[[ STORED DATA, beginning ]]

# POM121C
Organism: Homo sapiens
Identifier: A8CG34
Protein name: Nuclear envelope pore membrane protein POM 121C

Regulation collected from pathway and interaction resources:
- FOXP3 (Forkhead box protein P3) regulates transcription of POM121C [HTRIdb; PMID 20554955]

Intercellular roles and location: intracellular, transmembrane
PLSCR3 (phospholipid scramblase 3)
Signalling relations curated in SPIKE. Organism: Homo sapiens.

- Interacts with: TRIP13 (IP) [PMID 16189514]; PLSCR1 (IP) [PMID 16189514, 16713569]
Regulon: yybP-ykoY regulon
Species: Clostridium difficile 630
Database: RegPrecise 3
Regulator family: RF00080
Regulog: yybP-ykoY - Clostridiaceae
Regulator type: RNA regulatory element
Size: 1 genes in 1 operons
Method: comparative genomics reconstruction; positions are relative to the first gene's start codon

Regulated operons:
- atcL. Element: ATAACTACTCGAAGG... at -238 (score 66.9). Genes: atcL (CD2503): Calcium-transporting ATPase (EC 3.6.3.8).
Reaction: ATP + Dolichol <-> ADP + Dolichyl phosphate (SABIO-RK)

Lactobacillus plantarum: undecaprenol kinase (EC 2.7.1.66). Source: Characterization of undecaprenol kinase from Lactobacillus plantarum (PMID 224936).
  - ATP + Dolichol => Dolichyl phosphate + ADP; activated by Sodium fluoride; cofactor Mg2+; rate law Michaelis-Menten; pH 8, 33 °C; concentration(ATP) 0.003 M, concentration(unknown compound) 0.23 mg/ml, Vmax 2.167e-09 mol s^-1 g^-1, concentration(Dolichol) 0 to 0.0001 M, concentration(Sodium fluoride) 0.00125 M, concentration(Mg2+) 0.01 M, Km(Dolichol) 1.4e-05 M
Lactobacillus plantarum: undecaprenol kinase (EC 2.7.1.66). Source: Lipid activation of undecaprenol kinase from Lactobacillus plantarum (PMID 6251894).
  - ATP + Dolichol => Dolichyl phosphate + ADP; activated by Phosphatidylcholine; pH 8, 33 °C; Vmax 4.167e-09 mol s^-1 g^-1, Km(Dolichol) 5.5e-06 M, concentration(Phosphatidylcholine) 0.00029 M, concentration(ATP) 0.003 M
Drug: Etoglucid (INN)
KEGG drug D07256

Properties
* Formula: C12H22O6
* Exact mass: 262.1416
* Mol weight: 262.30

Efficacy
* Antineoplastic, Alkylating agent

Targets
* DNA

Interactions
* Drug interaction

Class
* Antineoplastic
* DG01677  Alkylating agent
* DG01725  Epoxide

Classification
* Anatomical Therapeutic Chemical (ATC) classification > L ANTINEOPLASTIC AND IMMUNOMODULATING AGENTS > L01 ANTINEOPLASTIC AGENTS > L01A ALKYLATING AGENTS > L01AG Epoxides > L01AG01 Etoglucid
* Drug groups > Antineoplastic > DG01677  Alkylating agent > DG01725  Epoxide

Comment
* Same as: C19537
* ATC code: L01AG01

Cross-references
* CAS: 1954-28-5
* PubChem: 51091594
* ChEBI: 82542
* LigandBox: D07256
* NIKKAJI: J54.369A
Category: Neuralgia-Neuritis, Sciatic Nerve
Organism: Homo sapiens
Source: DisGeNet, disease

Members (4):
1. CALCA, RARA, RARB, RXRA
ATRIP: pathway-derived functional interactions
Reactome functional interaction network. Organism: Homo sapiens.

- ATRIP acts on [activation, catalysis] MCM2.
- ATRIP acts on [activation, same complex, shared input] FAAP100, FANCA, FANCB, FANCC, FANCD2, FANCE, FANCF, FANCG, FANCI, FANCL, NBN, UBE2T.
- ATRIP acts on [activation] HES1, MDM2.
- ATRIP acts on [catalysis, same complex, shared input] CDC6, CHEK1, CLSPN.
- ATRIP acts on [catalysis] CDC45, CDC7, DBF4, MCM10, MCM3, MCM4, MCM5, MCM6, MCM7, MCM8, ORC1, ORC2, ORC3, ORC4, ORC5, ORC6, TP53.
- ATRIP acts on and is acted on by [activation, catalysis] CDK2.
- ATRIP is acted on by [activation] CCNA2, YWHAZ.
- ATRIP is acted on by [catalysis] ERCC1, ERCC4.
- ATRIP is functionally linked, without direction, to [same complex, shared input] ATM, BARD1, BLM, BRCA1, BRIP1, CENPS, CENPX, CEP164, DNA2, EXO1, FAAP20, FAAP24, FANCM, HUS1, KAT5, MRE11, RAD1, RAD17, RAD50, RAD51, RAD52, RAD9A, RAD9B, RBBP8, RFC2, RFC3, RFC4, RFC5, RHNO1, RMI1, RMI2, RPA1, RPA2, RPA3, SMARCAL1, TIMELESS, TIPIN, TOP3A, TOPBP1, WRN.
- ATRIP is functionally linked, without direction, to [same complex] ATR.
- ATRIP is functionally linked, without direction, to [shared input] BRCA2, SEM1.
2-Amino-3-sulfanylprop-2-enoate-HlmE (cpd37245) in ModelSEED biochemistry

formula C17H30N4O9PR2S2, charge 1; SMILES *[NH2+][C@@H](COP(=O)([O-])OCC(C)(C)[C@@H](O)C(=O)NCCC(=O)NCCSC(=O)C([NH3+])C=S)C(*)=O

Synonyms: a (2E)-2-amino-3-sulfanylprop-2-enoyl-[HlmE non-ribosomal peptide synthetase]

MetaCyc 2-Amino-3-sulfanylprop-2-enoate-HlmE

Formed in:
- Acceptor + CPD-12087 <=> Donor-H2 + 2-Amino-3-sulfanylprop-2-enoate-HlmE (rxn48288)
Consumed in:
- ATP + L-Cysteine + Acceptor + 2-Amino-3-sulfanylprop-2-enoate-HlmE <=> PPi + AMP + H+ + Donor-H2 + Cys-Cys-HlmE (rxn42521)
Pathway figure: Unraveling Core Functional Microbiota in Traditional Solid-State Fermentation by High-Throughput Amplicons and Metatranscriptomics Sequencing.
Paper: Unraveling Core Functional Microbiota in Traditional Solid-State Fermentation by High-Throughput Amplicons and Metatranscriptomics Sequencing. Zhewei Song, et al. Front Microbiol. 2017;8:1294. PMC5509801, FIGURE 4

Caption: Relative abundance of KEGG expression genes in pyruvate metabolism related to genera Pichia, Schizosaccharomyces, Saccharomyces, Zygosaccharomyces, and Lactobacillus in different stages (Stage I: samples from days 5 to 15 and Stage II: samples from days 20 to 30 (n = 6). Color depth represented the proportion of total reads mapping to KEGG metabolic pathway in all KEGG annotated reads.
Protein in Enterococcus sp.: studied in [Badarau 2008, Smith 2019]
Reaction and mechanism in Enterococcus sp.: GTP + gentamicin = GDP + gentamicin 2''-phosphate (mechanism of the phosphorylation of aminoglycoside antibiotics by APH(2'') enzymes, detailed overview) [Smith 2019]
Natural substrates and products in Enterococcus sp.: GTP + kanamycin -> GDP + kanamycin 2''-phosphate [Smith 2019]
Substrates and products in Enterococcus sp.: ATP + kanamycin A -> ADP + kanamycin A 2''-phosphate [Badarau 2008]; GTP + gentamicin C -> GDP + gentamicin C 2''-phosphate (product: GTP is preferred over ATP) [Badarau 2008]; GTP + netilmicin -> GDP + netilmicin 2''-phosphate [Badarau 2008]; ITP + dibekacin -> IDP + dibekacin 2''-phosphate [Badarau 2008]; random sequential Bi Bi mechanism. At pH 7.5 the release of guanosine triphosphate is rate-limiting. No substrates: amikacin, isepamicin, neomycin, butirosin, lividomycin A , paromomycin, spectinomycin, streptomycin, apramycin, hygromycin, neamine [Badarau 2008]; UTP + tobramycin -> UDP + tobramycin 2''-phosphate [Badarau 2008]; substrate binding in the APH(2'') enzymes, overview. The substrate molecules are bound in essentially the same orientation in all structures. The neamine moiety of aminoglycosides is nestled against the core subdomain and helix alpha9 such that the A ring projects towards motif 3 in the helical subdomain and the B ring points towards motif 1 and motif 2 in the core subdomain. The C ring then projects back towards the helical domain [Smith 2019]
Cofactors in Enterococcus sp.: GTP [Smith 2019]
Metals and ions in Enterococcus sp.: Mg2+ (required) [Smith 2019]
Inhibitors (-) in Enterococcus sp.: apramycin [Badarau 2008]; butirosin [Badarau 2008]; lividomycin A [Badarau 2008]; neamine [Badarau 2008]; neomycin [Badarau 2008]; paromomycin [Badarau 2008]; the ternary complex between APH(2'')-IIIa, GDP and kanamycin can be regarded as an inactive abortive complex, since the gamma-phosphate group which would normally be transferred to the 2''-hydroxyl of the substrate is absent. The cofactor binding in the ternary complex is similar in detail to that in the previously described binary complex [Smith 2019]
KM in Enterococcus sp.: 0.0045 mM for kanamycin A (pH 7.5, 25°C) [Badarau 2008]; 0.0045 mM for GTP (pH 7.5, 25°C, cosubstrate kanamycin A) [Badarau 2008]; 0.039 mM for ITP (pH 7.5, 25°C, cosubstrate kanamycin A) [Badarau 2008]; 0.09 mM for ATP (pH 7.5, 25°C, cosubstrate kanamycin A) [Badarau 2008]; 0.1 mM for UTP (pH 7.5, 25°C, cosubstrate kanamycin A) [Badarau 2008]
kcat in Enterococcus sp.: 0.09 s-1 for ATP (pH 7.5, 25°C, cosubstrate kanamycin A) [Badarau 2008]; 0.14 s-1 for UTP (pH 7.5, 25°C, cosubstrate kanamycin A) [Badarau 2008]; 0.5 s-1 for gentamicin C (pH 7.5, 25°C) [Badarau 2008]; 0.7 s-1 for tobramycin (pH 7.5, 25°C) [Badarau 2008]; 0.7 s-1 for netilmicin (pH 7.5, 25°C) [Badarau 2008]; 0.7 s-1 for dibekacin (pH 7.5, 25°C) [Badarau 2008]; 0.8 s-1 for kanamycin A (pH 7.5, 25°C) [Badarau 2008]; 0.8 s-1 for GTP (pH 7.5, 25°C, cosubstrate kanamycin A) [Badarau 2008]; 2.1 s-1 for ITP (pH 7.5, 25°C, cosubstrate kanamycin A) [Badarau 2008]
kcat/KM in Enterococcus sp.: 1 mM-1 s-1 for ATP (pH 7.5, 25°C, cosubstrate kanamycin A) [Badarau 2008]; 1.4 mM-1 s-1 for UTP (pH 7.5, 25°C, cosubstrate kanamycin A) [Badarau 2008]; 56 mM-1 s-1 for ITP (pH 7.5, 25°C, cosubstrate kanamycin A) [Badarau 2008]; 180 mM-1 s-1 for kanamycin A (pH 7.5, 25°C) [Badarau 2008]; 180 mM-1 s-1 for GTP (pH 7.5, 25°C, cosubstrate kanamycin A) [Badarau 2008]; 670 mM-1 s-1 for netilmicin (pH 7.5, 25°C) [Badarau 2008]; 1800 mM-1 s-1 for gentamicin C (pH 7.5, 25°C) [Badarau 2008]; 2200 mM-1 s-1 for tobramycin (pH 7.5, 25°C) [Badarau 2008]; 2300 mM-1 s-1 for dibekacin (pH 7.5, 25°C) [Badarau 2008]
Function in Enterococcus sp.: evolution (aminoglycoside phosphotransferases (APHs) are one of three families of aminoglycoside-modifying enzymes that confer high-level resistance to the aminoglycoside antibiotics via enzymatic modification, the APH(2'') family comprises four distinct members) [Smith 2019]; structural basis for the diversity of the mechanism of nucleotide hydrolysis by the aminoglycoside-2''-phosphotransferases. Structure comparisons of the ternary complex of APH(2'')-IIIa with GDP and kanamycin with substrate-bound structures of APH(2'')-Ia, APH(2'')-IIa and APH(2'')-IVa. In contrast to the case for APH(2'')-Ia, where it was proposed that the enzyme-mediated hydrolysis of GTP is regulated by conformational changes in its N-terminal domain upon GTP binding, APH(2'')-IIa, APH(2'')-IIIa and APH(2'')-IVa show no such regulatory mechanism, primarily owing to structural differences in the N-terminal domains of these enzymes. The ternary complex between APH(2'')-IIIa, GDP and kanamycin can be regarded as an inactive abortive complex, since the gamma-phosphate group which would normally be transferred to the 2''-hydroxyl of the substrate is absent. The cofactor binding in the ternary complex is similar in detail to that in the previously described binary complex [Smith 2019]
Variants in Enterococcus sp.: F108L (site-directed mutagenesis, the point mutant and wild-type enzymes have the same structure) [Smith 2019]
Crystal structure in Enterococcus sp.: ternary complex of APH(2'')-IIIa with GDP and kanamycin, the ternary complex s prepared by adding a tenfold molar excess of Mg2-GTP and kanamycin to the apo APH(2'')-IIIa F108L enzyme, followed by incubation of the complex at 4x02C for 2 h, the complex is crystallized from 30% PEG 4000, and 0.1 M Tris-HCl pH 8.5, X-ray diffraction structure determination at 1.34 A resolution, molecular replacement using the binary Mg2-GDP-APH(2'')-IIIa complex as the starting model (PDB ID 3tdw) [Smith 2019]
Cloning in Enterococcus sp.: gene aphA, recombinant expression of wild-type and mutant enzymes in Escherichia coli strain BL21(DE3) [Smith 2019]
Purification in Enterococcus sp.: recombinant wild-type and mutant enzymes from Escherichia coli strain BL21(DE3) by kanamycin and gentamicin affinity chromatography [Smith 2019]
Names used in Enterococcus sp.: aminoglycoside 2''-phosphotransferase type IIIa [Badarau 2008]; aminoglycoside phosphotransferase [Smith 2019]; aminoglycoside-2''-phosphotransferase [Smith 2019]; APH [Smith 2019]; APH(2'')-IIIa [Smith 2019]
Relations of Homo sapiens LINC00208 in Comparative Toxicogenomics Database, through Pathway Commons

LINC00208 is affected by bisphenol A [PMID 31601247].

[[ STORED DATA, end ]]

WHAT YOU ARE ASKED TO DO
Among the records above, a stretch begins at the line containing "Database: RegPrecise 3" and ends at the line containing "plantarum (PMID 6251894).". Restate that stretch word for word, and nothing else.

SOLVED EXERCISE
Database: RegPrecise 3
Regulator family: RF00080
Regulog: yybP-ykoY - Clostridiaceae
Regulator type: RNA regulatory element
Size: 1 genes in 1 operons
Method: comparative genomics reconstruction; positions are relative to the first gene's start codon

Regulated operons:
- atcL. Element: ATAACTACTCGAAGG... at -238 (score 66.9). Genes: atcL (CD2503): Calcium-transporting ATPase (EC 3.6.3.8).
Reaction: ATP + Dolichol <-> ADP + Dolichyl phosphate (SABIO-RK)

Lactobacillus plantarum: undecaprenol kinase (EC 2.7.1.66). Source: Characterization of undecaprenol kinase from Lactobacillus plantarum (PMID 224936).
  - ATP + Dolichol => Dolichyl phosphate + ADP; activated by Sodium fluoride; cofactor Mg2+; rate law Michaelis-Menten; pH 8, 33 °C; concentration(ATP) 0.003 M, concentration(unknown compound) 0.23 mg/ml, Vmax 2.167e-09 mol s^-1 g^-1, concentration(Dolichol) 0 to 0.0001 M, concentration(Sodium fluoride) 0.00125 M, concentration(Mg2+) 0.01 M, Km(Dolichol) 1.4e-05 M
Lactobacillus plantarum: undecaprenol kinase (EC 2.7.1.66). Source: Lipid activation of undecaprenol kinase from Lactobacillus plantarum (PMID 6251894).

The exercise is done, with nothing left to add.